The Wilcox family has a long history in our area. His grandfather came to homestead near Bradley Creek in 1912, with his wife and their nine children. Growing up in Forest Grove and attending school locally, Bruce discovered and developed his musical talents in his late teen years. Self-taught on the guitar, jamming with other musicians and learning from them helped Bruce gain the skills he has shown ever since. He can be heard at the Lac La Hache Coffee House, and loves leading worship in the house churches, accompanying a wide variety of Christian songs and hymns.
After high school, he worked most jobs in most of the local mills of the 1970’s and ’80’s, rounding out his career by grading lumber for West Fraser.
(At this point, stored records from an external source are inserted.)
Set: leukemia
Species: Homo sapiens
Database: Harmonizome dataset Phosphosite Textmining Biological Term Annotations
Description: A cancer that affects the blood or bone marrow characterized by an abnormal proliferation of blood cells.. A progressive, malignant disease of the blood-forming organs, characterized by distorted proliferation and development of leukocytes and their precursors in the blood and bone marrow. Leukemias were originally termed acute or chronic based on life expectancy but now are classified according to cellular maturity. Acute leukemias consist of predominately immature cells; chronic leukemias are composed of more mature cells. (From The Merck Manual, 2006)|A malignant (clonal) hematologic disorder, involving hematopoietic stem cells and characterized by the presence of primitive or atypical myeloid or lymphoid cells in the bone marrow and the blood. Leukemias are classified as acute or chronic based on the degree of cellular differentiation and the predominant cell type present. Leukemia is usually associated with anemia, fever, hemorrhagic episodes, and splenomegaly. Common leukemias include acute myeloid leukemia, chronic myelogenous leukemia, acute lymphoblastic or precursor lymphoblastic leukemia, and chronic lymphocytic leukemia. Treatment is vital to patient survival; untreated, the natural course of acute leukemias is normally measured in weeks or months, while that of chronic leukemias is more often measured in months or years. (Experimental Factor Ontology, EFO_0000565)
Set type: biological term
Association: protein-biological term associations by occurrence of biological term in abstracts of publications describing phosphosite on protein
Measurement: association by text-mining

Genes (181):
KAT6A, PTK2, STAT6, EP300, HNRNPD, PIM1, IL6ST, CCND2, DAPK3, GUK1, NR3C1, RPS6KA1, EPHB6, STAP2, MECOM, MTOR, ESR1, FOXL2, NBN, POLR2A, CCR5, RMDN3, LIFR, BACH2, RPLP1,
EGFR, PMAIP1, MYL12B, PTEN, DAXX, CEBPB, BCR, CREB1, PDPK1, OSMR, FES, HMGA1, JUN, FOXO1, CTNNB1, STMN1, IKZF1, MYBL2, LYN, EEF2, BCL2, MED28, XIAP, SET, GSK3B,
PRKCD, PTPN6, MAPK14, ATXN1, LCP2, CREM, DOK1, THOC5, SFN, ATF2, PCBP2, H2AX, PHF8, FLT3, NOTCH1, FBXO5, TAL1, PPP2CA, RPS6, TAL2, MYC, STAT1, RPLP2, VAV1, GATA1,
BID, JAK2, CD300LF, KMT2A, MAP2K1, CD300A, CDKN1B, CSF2RB, EZR, SATB1, MAPK3, NPM1, RUNX1, ETV6, RELA, NFKBIA, SRSF10, STAT5A, H3C1, SRC, PLCG1, MKNK1, PXN, PTK2B, CDK2,
KIT, FOXO3, AKT1, CDK1, IRF8, CRK, CHEK1, CHEK2, PTPN11, RB1, ANXA2, CSF3R, ETS1, CRKL, RUNX2, KLRC1, HOXA9, RXRA, PPP1R12A, TOP2A, IKBKB, INPPL1, H2BC3, PRKCA, ATM,
BTK, NR2C1, MYB, AKT1S1, CDC25C, ZAP70, MRTFA, STAT3, MAPK8, RAD51, SYK, SGK1, MAPK1, EIF4E, FANCG, HSP90AB1, LILRB2, PGM1, TP53BP1, SNAP23, RAF1, BLM, CD28, PDGFRB, EIF4EBP1,
YAP1, MET, CACNA1C, STAT5B, IL2RA, PRKCB, NCOA3, PML, ZBTB16, RARA, ABL1, EIF6, SH3BP2, NR4A1, DOK2, LMNB1, NCOR1, BAD, FLI1, ACIN1, NFKB2, CEBPA, MCL1, PRKCZ, MITF,
RPS6KB1, RPA2, CBL, LYL1, FBXW7, TP53
# NCIH2110_LUNG

Organism: Homo sapiens
Source: Harmonizome dataset CCLE Cell Line Proteomics
Set type: cell line
Association: gene-cell line associations by differential expression of genes across cell lines
Measurement: protein expression by mass spectrometry

Non-Small Cell Lung Cancer cell line (Cancer Cell Line Encyclopedia)

Genes (335):
NFAT5 FAM120C ING3 ATL1 TRAFD1 ARAP3 PHYH PNPLA2 TAGLN TRIM5 TRMT11 TCOF1 LIN54 FYCO1 POLR3D TFB1M MTCL2 CHD8 MINPP1 ERCC6 TCEANC2 VAMP2 N4BP1 AK4 SOX9
ARMCX2 GBA2 TJAP1 GCHFR ITGA1 MED13 TRIT1 PM20D2 DUSP22 PRDM2 RAP2C FDXR RPS6KB1 RIC8B NUCLEOLIN L3HYPDH CBR3 PFKFB3 DLG2 ABCC1 NBR1 CYFIP2 HM13 MGAT4B PPIL4
SP4 AGO3 KCTD10 SPPL2A JUN SULT2B1 VPS50 FMR1 IDS GOLGB1 BIN3 RBM12 DDR2 RPUSD2 LRRC8C TSC22D4 GAN FOXRED1 TSPAN15 CAPZA1 PRDX1 RBMXL3 COP1 MAGEA4 TBCD
ZDHHC13 HMBS RNF113A ANGEL1 NOS1AP MARK1 ZBED4 ARL15 FBXO11 FEM1B PRPF39 YTHDC1 SLC1A3 MAP4K4 SGO2 PBXIP1 MOV10 PFDN1 TRMT61B ALDOC ACBD6 INTS2 NAT10 CTTNBP2NL WASF1
ACOT8 GOLPH3 HNRNPC ATP6V0A2 ZNF362 EPHX4 NDUFV3 PDE4DIP ETF1 HNRNPUL1 WIPF2 SFXN3 LCOR PLCG1 RRP12 IGF2R PGM2L1 TRIM21 LUC7L NBEA CPEB3 SCFD2 CEP78 RASA1 PDLIM7
CST3 NEBL DNAJC19 DMAC1 DAAM1 ORC5 HYPK TSN CHRNE RPUSD4 PLEKHM2 CMTM7 ERN1 ART4 ZDHHC17 ZNF592 ID1 JCAD C1orf174 FBXL6 IGF2BP2 SC5D PPP3CB MTSS2 CCDC134
RBM28 SNX4 PI4KA LAMB1 KDSR DCP1A FAM3A NAMPT RPL18A PEAK1 ANKRD27 HIKESHI COG3 RBM25 NDFIP1 RHOT1 RELCH EHBP1 TEAD2 LRPPRC CMTR1 BCAP31 AHCYL1 ORAI1 ATXN3
ZFAND1 SLC25A6 CSNK2A2 HSPA5 TLK2 MAOB SLX4 HAUS5 MANBAL RPL35A EIF3I POFUT1 BCAT1 DOT1L TPST1 ACADM SLC39A11 TCEAL4 DKC1 PTRH1 AHNAK LZTS2 APBA1 HSP90AA1 GORAB
NR2F2 LCMT1 HSPH1 HEATR3 NCK2 GNL2 MESD MRPL9 RNLS NSUN2 ITPKA WDR7 ZBTB43 MACROH2A2 PCBP4 EFTUD2 RPS6KB2 IQSEC1 LGALS9C NAT1 POU2F1 SMAD2 USF1 PCYT1A RETREG2
MRM3 HSD17B7 BCL9L STAT6 TSC22D3 MTHFSD ATXN7 HNMT STK24 FH CARD10 MRPL4 GNL3L AIP PLEKHG3 HELZ FOXE1 EHF USP8 HDHD5 VSNL1 HMG20B GNPDA2 MOB1B ZC3HAV1L
MYCBP2 PTPN13 PRR15 REPS2 DPP7 ALAS1 RTF2 SNRPF MAP2K4 PCNT TGFB1I1 SPATA20 NEU1 C2CD5 IGF1R ESCO1 CRKL HS1BP3 DVL2 ANKK1 DHRS9 DAG1 ARSD NBEAL1 NEDD4
COPB2 SMARCD1 DIAPH3 ITSN1 SLC38A12 MED4 PRUNE2 POP7 MED20 MED26 IREB2 GPHN XIAP SLC12A9 FRYL HLA-A ACOX3 HYCC2 NT5C2 SART3 AP1G2 TRMT61A MED22 SERBP1 DTX2
GOLGA4 PICALM LANCL1 LAMTOR2 PRKAA1 CLIC6 HEXIM1 ABR UBA3 DGLUCY IGSF3 SNX9 EPHA4 RHOD TAF15 AGK CPSF3 HLA-F HLA-B CYP2U1 ZNF184 HNRNPM CCN1 TSEN54 NCAPG
ADAM10 IGKC ACSF2 TMEM209 GGA1 SMAD3 ENTR1 SACM1L MAP7D2 DHX9

Link: https://depmap.org/portal/cell_line/NCIH2110_LUNG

The ups and downs of the forest industry eventually took him and his family to Kamloops for some computer training, before eventually returning to 100 Mile House and then Lac La Hache. It was there that Bruce’s faith in God and trust in His love through Jesus Christ, His Son, was most deeply nourished as he worshipped within the house church ministry begun in 1989 by David Webber of the Presbyterian Church. (It was and remains the mandate of the mission to take God’s love and gospel to those in isolated areas of the Cariboo, where maintaining a distant and expensive building would be impractical and prohibitive.) He was ordained an elder in 1999, and started accompanying Dave and assisting him in his visits to the different house churches throughout the southern Cariboo, and north to and west of Quesnel. Locally, Bruce started regular services to the residents of Carefree Manor in 2004, then took on full-time work as Dave Webber transitioned to his own retirement in 2013-2014.
While Bruce will be stepping down from the chapel service in Lac La Hache, in the little red church, and the present house churches in Sheridan Lake, Forest Grove, and McLeese Lake, he looks forward to continuing to serve at Carefree Manor, and to host the Coffee Houses. As he has said, in Christian service there really is no retirement! Mark Carter, who grew up in the McLeese Lake house church, has been working with him and will be continuing Bruce’s ministry in February. Bruce and his wife, Jackie, look forward to continuing to live here among their friends and neighbours.
Lac La Hache folks will be hosting a Retirement Party for Bruce, to which all his friends and acquaintances are invited. It will be on Saturday, January 18, from 11 a.m. to 2:30 p.m., at the O.A.P.O. Hall in Lac La Hache. It will be a ”pot-providence” luncheon with coffee, and a time to extend your good wishes to Bruce.